*** Opening DATA SUPPLIED ***
Pantothenate and CoA biosynthesis in Corynebacterium pseudotuberculosis 316
Subsystem of Path2Models BMID000000141585, a genome-scale metabolic model of Corynebacterium pseudotuberculosis 316. It holds 17 reactions and 13 genes.
The model assigns no subsystems; reactions are grouped by the KEGG pathway of their KEGG reaction. Arrows are two-way because the pipeline did not curate directions.

- H(+) + 2 pyruvate <=> CO(2) + 2-acetyllactate in the intracellular. pyruvate:pyruvate acetaldehydetransferase (decarboxylating) (EC 2.2.1.6, 4.1.3.18), encoded by Cp316_0922 or Cp316_0923. KEGG R00006, R00226.
- H(+) + 2-acetyllactate + NADPH <=> NADP(+) + 2,3-dihydroxy-3-methylbutanoate in the intracellular. 2,3-Dihydroxy-3-methylbutanoate:NADP+ oxidoreductase (isomerizing) (EC 1.1.1.86), encoded by Cp316_0924. KEGG R03051, R04439.
- 2,3-dihydroxy-3-methylbutanoate <=> H2O + 3-methyl-2-oxobutanoate in the intracellular. 2,3-Dihydroxy-3-methylbutanoate hydro-lyase (EC 4.2.1.9), encoded by Cp316_0918. KEGG R01209, R04441.
- 3-methyl-2-oxobutanoate + L-glutamate <=> L-valine zwitterion + 2-oxoglutarate in the intracellular. L-Valine:2-oxoglutarate aminotransferase (EC 2.6.1.42, 2.6.1.6), encoded by Cp316_1494 or Cp316_1982. KEGG R01214.
- H(+) + NADPH + 2-dehydropantoate <=> NADP(+) + (R)-pantoate in the intracellular. (R)-Pantoate:NADP+ 2-oxidoreductase (EC 1.1.1.169), encoded by Cp316_0780. KEGG R02472.
- H(+) + diphosphate(3-) + AMP + (R)-pantothenate <=> beta-alanine zwitterion + ATP + (R)-pantoate in the intracellular. (R)-Pantoate:beta-alanine ligase (AMP-forming) (EC 6.3.2.1), encoded by Cp316_1839. KEGG R02473.
- H2O + (R)-pantothenate <=> beta-alanine zwitterion + (R)-pantoate in the intracellular. Pantothenate amidohydrolase (EC 3.5.1.22), encoded by Cp316_1839. KEGG R02474.
- H(+) + N-[(R)-4-phosphonatopantothenoyl]-L-cysteinate <=> CO(2) + D-pantetheine 4'-phosphate in the intracellular. N-[(R)-4'-Phosphopantothenoyl]-L-cysteine carboxy-lyase (EC 4.1.1.36), encoded by Cp316_1170. KEGG R03269.
- H(+) + D-pantetheine 4'-phosphate + ADP <=> pantetheine + ATP in the intracellular. ATP:pantothenate 4'-phosphotransferase (EC 2.7.1.33, 2.7.1.34), encoded by Cp316_0753. KEGG R02971.
- H(+) + ATP + D-pantetheine 4'-phosphate <=> diphosphate(3-) + 3'-dephospho-CoA(2-) in the intracellular. ATP:pantetheine-4'-phosphate adenylyltransferase (EC 2.7.7.3), encoded by Cp316_0955. KEGG R03035.
- H(+) + CoA + ADP <=> ATP + 3'-dephospho-CoA(2-) in the intracellular. ATP:dephospho-CoA 3'-phosphotransferase (EC 2.7.1.24), encoded by Cp316_0978. KEGG R00130.
- H2O + 3'-dephospho-CoA(2-) <=> 2 H(+) + AMP + D-pantetheine 4'-phosphate in the intracellular. Dephospho-CoA nucleotidohydrolase (EC 3.6.1.9), encoded by Cp316_0955. KEGG R03036.
- H(+) + diphosphate(3-) + AMP + N-[(R)-4-phosphonatopantothenoyl]-L-cysteinate <=> ATP + (R)-4'-phosphopantothenate + L-cysteine zwitterion in the intracellular. (R)-4'-Phosphopantothenate:L-cysteine ligase (EC 6.3.2.5), encoded by Cp316_1170. KEGG R04230.
- (R)-4'-phosphopantothenate + L-cysteine zwitterion + CTP(3-) <=> H(+) + diphosphate(3-) + CMP + N-[(R)-4-phosphonatopantothenoyl]-L-cysteinate in the intracellular. (R)-4'-Phosphopantothenate:L-cysteine ligase (EC 6.3.2.5), encoded by Cp316_1170. KEGG R04231.
- H(+) + N-[(R)-4-phosphonatopantothenoyl]-L-cysteinate + ADP <=> ATP + N-[(R)-pantothenoyl]-L-cysteinate in the intracellular. ATP:pantothenate 4'-phosphotransferase (EC 2.7.1.33), encoded by Cp316_0753. KEGG R04391.
- H(+) + (R)-4'-phosphopantothenate + ADP <=> ATP + (R)-pantothenate in the intracellular. ATP:pantothenate 4'-phosphotransferase (EC 2.7.1.33), encoded by Cp316_0753. KEGG R03018.
- CoA + apo-[acyl-carrier protein] <=> adenosine 3',5'-bisphosphate + holo-[acyl-carrier protein] in the intracellular. CoA:apo-[acyl-carrier-protein] pantetheinephosphotransferase (EC 2.7.8.-, 2.7.8.7), encoded by Cp316_1691. KEGG R01625.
*** Closing DATA SUPPLIED ***
Would you output, unchanged, each line from the start of the records to the line that holds "- H(+) + NADPH", both included and nothing else?

(EXERCISE OUTPUT):
Pantothenate and CoA biosynthesis in Corynebacterium pseudotuberculosis 316
Subsystem of Path2Models BMID000000141585, a genome-scale metabolic model of Corynebacterium pseudotuberculosis 316. It holds 17 reactions and 13 genes.
The model assigns no subsystems; reactions are grouped by the KEGG pathway of their KEGG reaction. Arrows are two-way because the pipeline did not curate directions.

- H(+) + 2 pyruvate <=> CO(2) + 2-acetyllactate in the intracellular. pyruvate:pyruvate acetaldehydetransferase (decarboxylating) (EC 2.2.1.6, 4.1.3.18), encoded by Cp316_0922 or Cp316_0923. KEGG R00006, R00226.
- H(+) + 2-acetyllactate + NADPH <=> NADP(+) + 2,3-dihydroxy-3-methylbutanoate in the intracellular. 2,3-Dihydroxy-3-methylbutanoate:NADP+ oxidoreductase (isomerizing) (EC 1.1.1.86), encoded by Cp316_0924. KEGG R03051, R04439.
- 2,3-dihydroxy-3-methylbutanoate <=> H2O + 3-methyl-2-oxobutanoate in the intracellular. 2,3-Dihydroxy-3-methylbutanoate hydro-lyase (EC 4.2.1.9), encoded by Cp316_0918. KEGG R01209, R04441.
- 3-methyl-2-oxobutanoate + L-glutamate <=> L-valine zwitterion + 2-oxoglutarate in the intracellular. L-Valine:2-oxoglutarate aminotransferase (EC 2.6.1.42, 2.6.1.6), encoded by Cp316_1494 or Cp316_1982. KEGG R01214.
- H(+) + NADPH + 2-dehydropantoate <=> NADP(+) + (R)-pantoate in the intracellular. (R)-Pantoate:NADP+ 2-oxidoreductase (EC 1.1.1.169), encoded by Cp316_0780. KEGG R02472.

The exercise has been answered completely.